Oft hatte er sich den Kopf zerbrochen, was wohl hinter den trüben Fensterscheiben, vor denen die alte Dame saß, liegen mochte – – ob sie auf einen Hof hinausgingen, auf einen Garten oder auf eine Straße, aber nie hatte er den Versuch gewagt, sich zu überzeugen. – Er hätte zu diesem Behufe an der Gräfin vorbeigehen müssen, und schon der Gedanke daran war ihm unfaßbar.

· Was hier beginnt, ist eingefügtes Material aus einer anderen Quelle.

A KEGG organism pathway
Organism: Planococcus donghaensis (Prokaryotes > Bacteria > Bacilli > Planococcus)

## Reaction sequence 1
1) CO2 + D-Ribulose 1,5-bisphosphate => 3-Phospho-D-glycerate. Reaction R00024. No gene of this genome is placed on this step.
2) 3-Phospho-D-glycerate => 3-Phospho-D-glyceroyl phosphate. ATP + 3-Phospho-D-glycerate <=> ADP + 3-Phospho-D-glyceroyl phosphate (R01512, EC 2.7.2.3). Catalysed by phosphoglycerate kinase: BCM40_10965.
3) 3-Phospho-D-glyceroyl phosphate => D-Glyceraldehyde 3-phosphate. D-Glyceraldehyde 3-phosphate + Orthophosphate + NAD+ <=> 3-Phospho-D-glyceroyl phosphate + NADH + H+ (R01061, EC 1.2.1.12, 1.2.1.59). Catalysed by glyceraldehyde 3-phosphate dehydrogenase (phosphorylating): BCM40_10970; glyceraldehyde-3-phosphate dehydrogenase (NAD(P)+) (phosphorylating): BCM40_09865. Alternatively: D-Glyceraldehyde 3-phosphate + Orthophosphate + NADP+ <=> 3-Phospho-D-glyceroyl phosphate + NADPH + H+ (R01063, EC 1.2.1.59). Catalysed by glyceraldehyde-3-phosphate dehydrogenase (NAD(P)+) (phosphorylating): BCM40_09865.
4) D-Glyceraldehyde 3-phosphate <=> Glycerone phosphate (R01015, EC 5.3.1.1). Catalysed by triosephosphate isomerase (TIM): BCM40_10960.
5) D-Glyceraldehyde 3-phosphate + Glycerone phosphate => D-Fructose 1,6-bisphosphate. D-Fructose 1,6-bisphosphate <=> Glycerone phosphate + D-Glyceraldehyde 3-phosphate (R01068, EC 4.1.2.13). Catalysed by fructose-bisphosphate aldolase, class I: BCM40_12405; fructose-bisphosphate aldolase, class II: BCM40_03115.
6) D-Fructose 1,6-bisphosphate => D-Fructose 6-phosphate. D-Fructose 1,6-bisphosphate + H2O <=> D-Fructose 6-phosphate + Orthophosphate (R00762, EC 3.1.3.11). Catalysed by fructose-1,6-bisphosphatase II: BCM40_03130; fructose-1,6-bisphosphatase III: BCM40_08480.
7) D-Fructose 6-phosphate + D-Glyceraldehyde 3-phosphate <=> D-Erythrose 4-phosphate + D-Xylulose 5-phosphate (R01067, EC 2.2.1.1). Catalysed by transketolase: BCM40_06050.
8) D-Erythrose 4-phosphate + Glycerone phosphate => Sedoheptulose 1,7-bisphosphate. Sedoheptulose 1,7-bisphosphate <=> Glycerone phosphate + D-Erythrose 4-phosphate (R01829, EC 4.1.2.13). Catalysed by fructose-bisphosphate aldolase, class I: BCM40_12405; fructose-bisphosphate aldolase, class II: BCM40_03115.
9) From the product of step 7: D-Erythrose 4-phosphate + D-Fructose 6-phosphate => Sedoheptulose 7-phosphate + D-Glyceraldehyde 3-phosphate. Sedoheptulose 7-phosphate + D-Glyceraldehyde 3-phosphate <=> D-Erythrose 4-phosphate + D-Fructose 6-phosphate (R08575, EC 2.2.1.2). Catalysed by transaldolase: BCM40_03120.
10) From the product of step 8: Sedoheptulose 1,7-bisphosphate => Sedoheptulose 7-phosphate. Reaction R01845. No gene of this genome is placed on this step.
11) Sedoheptulose 7-phosphate + D-Glyceraldehyde 3-phosphate <=> D-Ribose 5-phosphate + D-Xylulose 5-phosphate (R01641, EC 2.2.1.1). Catalysed by transketolase: BCM40_06050.
12) D-Ribose 5-phosphate <=> D-Ribulose 5-phosphate (R01056, EC 5.3.1.6). Catalysed by ribose 5-phosphate isomerase B: BCM40_03170.
13) From the product of step 11: D-Xylulose 5-phosphate => D-Ribulose 5-phosphate. D-Ribulose 5-phosphate <=> D-Xylulose 5-phosphate (R01529, EC 5.1.3.1). Catalysed by ribulose-phosphate 3-epimerase: BCM40_05570.
14) D-Ribulose 5-phosphate => D-Ribulose 1,5-bisphosphate. Reaction R01523. No gene of this genome is placed on this step.

## Further reactions
* Oxaloacetate => (S)-Malate. (S)-Malate + NAD+ <=> Oxaloacetate + NADH + H+ (R00342, EC 1.1.1.37). Catalysed by malate dehydrogenase: BCM40_03735, BCM40_09915.
* Oxaloacetate => Phosphoenolpyruvate. ATP + Oxaloacetate <=> ADP + Phosphoenolpyruvate + CO2 (R00341, EC 4.1.1.49). Catalysed by phosphoenolpyruvate carboxykinase (ATP): BCM40_10375.

This pathway is Carbon fixation in photosynthetic organisms - Planococcus donghaensis.
KEGG pathway pdg00710
Class: Metabolism > Energy metabolism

Der ewig gleiche Eindruck des Zimmers ließ nie einen neuen Entschluß in ihm aufwachen; in demselben Augenblick, wo er den Raum betrat, war er stets wie zurückgeschraubt in die Stunde, als er hier das erstemal seinen Besuch machen mußte, und kam sich vor, als sei sein ganzes Wesen ebenfalls in Rupfen und Leinwand eingenäht – "zum Schutz gegen Fliegen", die es gar nicht gab.

Der einzige Gegenstand, der unverhüllt war oder wenigstens nur teilweise, war ein lebensgroßes Porträt mitten unter den Miniaturen; – in den grauen Kaliko, der es samt dem Rahmen umgab, war ein viereckiges Loch geschnitten, und heraus schaute mit kahlem, birnenförmigen Schädel und den Blick der wasserblauen, gefühllosen Fischaugen ins Leere gerichtet, das hängebackige Gesicht des toten Gatten der alten Dame, des ehemaligen Obersthofmarschalls Zahradka.

Wer es ihm erzählt, hatte Ottokar Vondrejc längst vergessen, aber er wußte irgendwoher, der Graf wäre ein Mensch voll Grausamkeit und erbarmungsloser Härte gewesen, voll Rücksichtslosigkeit nicht nur gegen die Leiden anderer – auch gegen die eigenen; so hätte er als Knabe, zum bloßen Zeitvertreib, sich durch den nackten Fuß einen Eisennagel in die Diele gehämmert.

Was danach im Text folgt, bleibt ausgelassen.